シンデレラに玻璃の星冠をⅢ


外科的処置が必要なんだろうか。

かつて"約束の地(カナン)"で暫定的な処置はしたけれど、あの時とは種も規模も違う。傷ではなく、心臓自体に異常があれば、簡易処置などではすまされない。悪くて移植し直しになる。

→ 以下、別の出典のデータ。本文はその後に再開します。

13-methyl-3-oxo-tetra-decanoyl-ACPNADP+ oxidoreductase | 13-methyl-3-oxo-tetra-decanoyl-ACP + H+ + NADPH <=> 13-methyl-3-hydroxy-tetra-decanoyl-ACP + NADP+ | cytoplasm | 1.1.1.100 | HMPREF9715_RS00580 or HMPREF9715_RS02035 or HMPREF9715_RS09265 or HMPREF9715_RS00650 or HMPREF9715_RS00565 or HMPREF9715_RS10635 | -
13-methyl-3-hydroxy-tetra-decanoyl-ACP hydro-lyase | 13-methyl-3-hydroxy-tetra-decanoyl-ACP => 13-methyl-trans-tetra-dec-2-enoyl-ACP + H2O | cytoplasm | 4.2.1.59 | - | -
13mtmrs2eACP[c][e]:nad[c]P+ oxidoreductase (A-specific) | 13-methyl-trans-tetra-dec-2-enoyl-ACP + H+ + NADPH => 13-methyl-tetra-decanoyl-ACP + NADP+ | cytoplasm | 1.3.1.10 | - | -
13-methyl-tetra-decanoyl-ACPmalonyl-[acyl-carrier-protein] C-acyltransferase (decarboxylating) | 13-methyl-tetra-decanoyl-ACP + H+ + Malonyl-[acyl-carrier protein] => 15-methyl-3-oxo-hexa-decanoyl-ACP + acyl carrier protein + CO2 | cytoplasm | 2.3.1.41 | (HMPREF9715_RS01720 or HMPREF9715_RS17675 or HMPREF9715_RS05805 or HMPREF9715_RS02940) and (HMPREF9715_RS00570 or HMPREF9715_RS16040 or HMPREF9715_RS00585) | -
15-methyl-3-oxo-hexa-decanoyl-ACPNADP+ oxidoreductase | 15-methyl-3-oxo-hexa-decanoyl-ACP + H+ + NADPH <=> 15-methyl-3-hydroxy-hexa-decanoyl-ACP + NADP+ | cytoplasm | 1.1.1.100 | HMPREF9715_RS00565 or HMPREF9715_RS10635 or HMPREF9715_RS00580 or HMPREF9715_RS02035 or HMPREF9715_RS09265 or HMPREF9715_RS00650 | -
15-methyl-3-hydroxy-hexa-decanoyl-ACP hydro-lyase | 15-methyl-3-hydroxy-hexa-decanoyl-ACP => 15-methyl-trans-hexa-dec-2-enoyl-ACP + H2O | cytoplasm | 4.2.1.59 | - | -
15mtpalm2eACP[c][e]:nad[c]P+ oxidoreductase (A-specific) | 15-methyl-trans-hexa-dec-2-enoyl-ACP + H+ + NADPH => 15-methyl-hexa-decanoyl-ACP + NADP+ | cytoplasm | 1.3.1.10 | - | -
3-oxoacyl-[acyl-carrier-protein] synthase (n-C12:0) | Decanoyl-ACP (n-C10:0ACP) + H+ + Malonyl-[acyl-carrier protein] => 3-Oxododecanoyl-[acyl-carrier protein] + acyl carrier protein + CO2 | cytoplasm | 2.3.1.41 | ((HMPREF9715_RS16040 or HMPREF9715_RS00585 or HMPREF9715_RS00570) and (HMPREF9715_RS02940 or HMPREF9715_RS17675 or HMPREF9715_RS05805 or HMPREF9715_RS01720)) or HMPREF9715_RS00645 | -
3-oxoacyl-[acyl-carrier-protein] reductase (n-C12:0) | 3-Oxododecanoyl-[acyl-carrier protein] + H+ + NADPH <=> (R)-3-Hydroxydodecanoyl-[acyl-carrier protein] + NADP+ | cytoplasm | 1.1.1.100 | HMPREF9715_RS00580 or HMPREF9715_RS02035 or HMPREF9715_RS09265 or HMPREF9715_RS00650 or HMPREF9715_RS00565 or HMPREF9715_RS10635 | -
12-methyl-tridecanoyl-ACPmalonyl-[acyl-carrier-protein] C-acyltransferase (decarboxylating) | 12-methyl-tridecanoyl-ACP + H+ + Malonyl-[acyl-carrier protein] => 14-methyl-3-oxo-pentadecanoyl-ACP + acyl carrier protein + CO2 | cytoplasm | 2.3.1.41 | (HMPREF9715_RS01720 or HMPREF9715_RS02940 or HMPREF9715_RS17675 or HMPREF9715_RS05805) and (HMPREF9715_RS16040 or HMPREF9715_RS00585 or HMPREF9715_RS00570) | -
14-methyl-3-oxo-pentadecanoyl-ACPNADP+ oxidoreductase | 14-methyl-3-oxo-pentadecanoyl-ACP + H+ + NADPH <=> 14-methyl-3-hydroxy-pentadecanoyl-ACP + NADP+ | cytoplasm | 1.1.1.100 | HMPREF9715_RS10635 or HMPREF9715_RS00565 or HMPREF9715_RS00650 or HMPREF9715_RS09265 or HMPREF9715_RS02035 or HMPREF9715_RS00580 | -
3-oxoacyl-[acyl-carrier-protein] synthase (n-C16:0) | H+ + Malonyl-[acyl-carrier protein] + Myristoyl-ACP (n-C14:0ACP) => 3-Oxohexadecanoyl-[acyl-carrier protein] + acyl carrier protein + CO2 | cytoplasm | 2.3.1.41 | ((HMPREF9715_RS02940 or HMPREF9715_RS05805 or HMPREF9715_RS17675 or HMPREF9715_RS01720) and (HMPREF9715_RS00570 or HMPREF9715_RS16040 or HMPREF9715_RS00585)) or HMPREF9715_RS00645 | -
3-oxoacyl-[acyl-carrier-protein] reductase (n-C16:0) | 3-Oxohexadecanoyl-[acyl-carrier protein] + H+ + NADPH <=> R-3-hydroxypalmitoyl-[acyl-carrier protein] + NADP+ | cytoplasm | 1.1.1.100 | HMPREF9715_RS10635 or HMPREF9715_RS00565 or HMPREF9715_RS00650 or HMPREF9715_RS09265 or HMPREF9715_RS02035 or HMPREF9715_RS00580 | -
3-oxoacyl-[acyl-carrier-protein] synthase (n-C18:0) | H+ + Malonyl-[acyl-carrier protein] + Palmitoyl-ACP (n-C16:0ACP) => 3-Oxooctadecanoyl-[acyl-carrier protein] + acyl carrier protein + CO2 | cytoplasm | 2.3.1.41 | (HMPREF9715_RS00570 or HMPREF9715_RS16040 or HMPREF9715_RS00585) and (HMPREF9715_RS02940 or HMPREF9715_RS17675 or HMPREF9715_RS05805 or HMPREF9715_RS01720) | -
3-oxoacyl-[acyl-carrier-protein] reductase (n-C18:0) | 3-Oxooctadecanoyl-[acyl-carrier protein] + H+ + NADPH <=> (R)-3-Hydroxyoctadecanoyl-[acyl-carrier protein] + NADP+ | cytoplasm | 1.1.1.100 | HMPREF9715_RS00565 or HMPREF9715_RS10635 or HMPREF9715_RS09265 or HMPREF9715_RS00650 or HMPREF9715_RS00580 or HMPREF9715_RS02035 | -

そんな煩雑な思考に焦っている最中も、芹霞の肉体は更に悪化のチアノーゼ症状まで現われて。


僕の力は擦抜ける。

僕の想いは届かない。


どうすれば芹霞を助けられる!!?

どうすれば、どうすれば!!?


その時、部屋に入ってきたのは、伸びたクオンを逆さづりに手にした朱貴。


神の使いだと思った。


ああ――…

今はただ、その慈愛溢れる服の色に取り縋るしか出来なくて。


朱貴なら。

紫茉ちゃんを守り続ける朱貴なら。


何か解決策があるのではないか。


そして言われたんだ。


ジキヨクナール…。


僕や紫茉ちゃんを劇的に回復させる薬は、芹霞には無効なんだと。

逆に悪影響を及ぼすものだと、言わんばかりのその声に…僕の全身から血が引いた。


あれは市販されていた薬でもある。


だから…鎮痛効果もあるはずなのに。

少なくとも僕の心臓には効いたのに。


朱貴は言った。


効く者と効かぬ者がいると。


どうして芹霞は効かないんだ?

どうして僕や紫茉ちゃんは効くんだ?


そんな疑問よりも、僕は只芹霞を救いたくて仕方が無くて。


――俺も回復結界を張ってやる。


朱貴の力が部屋に拡がった。


朱貴の力の片鱗は目にはしているが、その力の幅はあまりに大きく。

僕の結界力とは比べ物にならない程で。


緋狭さんを思いだした。


伊達に紅皇を名乗っているわけではないということか。


――怪我人が多すぎるな。仕方が無い、俺の領域に行く。

今はその力の大きさに祈るしかなくて。